- DIRECTIONS: For the word "glycerol", state how many lines below contain it. Give no other text.
☆ ☆ ☆
1,2-diisopentadecanoyl-sn-glycerol 3-phosphate (cpd15680) in ModelSEED biochemistry

formula C33H64O8P, charge -1, mass 619.0

Formed in:
- fa3coa + 1-isopentadecanoyl-sn-glycerol 3-phosphate <=> CoA + H+ + 1,2-diisopentadecanoyl-sn-glycerol 3-phosphate (rxn10217, EC 2.3.1.51)
- ATP + 1,2-Diisopentadecanoyl-sn-glycerol <=> ADP + 1,2-diisopentadecanoyl-sn-glycerol 3-phosphate (rxn10256, EC 2.7.1.107)
Consumed in:
- CTP + 1,2-diisopentadecanoyl-sn-glycerol 3-phosphate <=> PPi + CDP-1,2-diisopentadecanoylglycerol (rxn10223, EC 2.7.7.41)
- H2O + 1,2-diisopentadecanoyl-sn-glycerol 3-phosphate <=> Phosphate + H+ + 1,2-Diisopentadecanoyl-sn-glycerol (rxn10241, EC 3.1.3.4)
☆ ☆ ☆
- TASK ANSWER: 5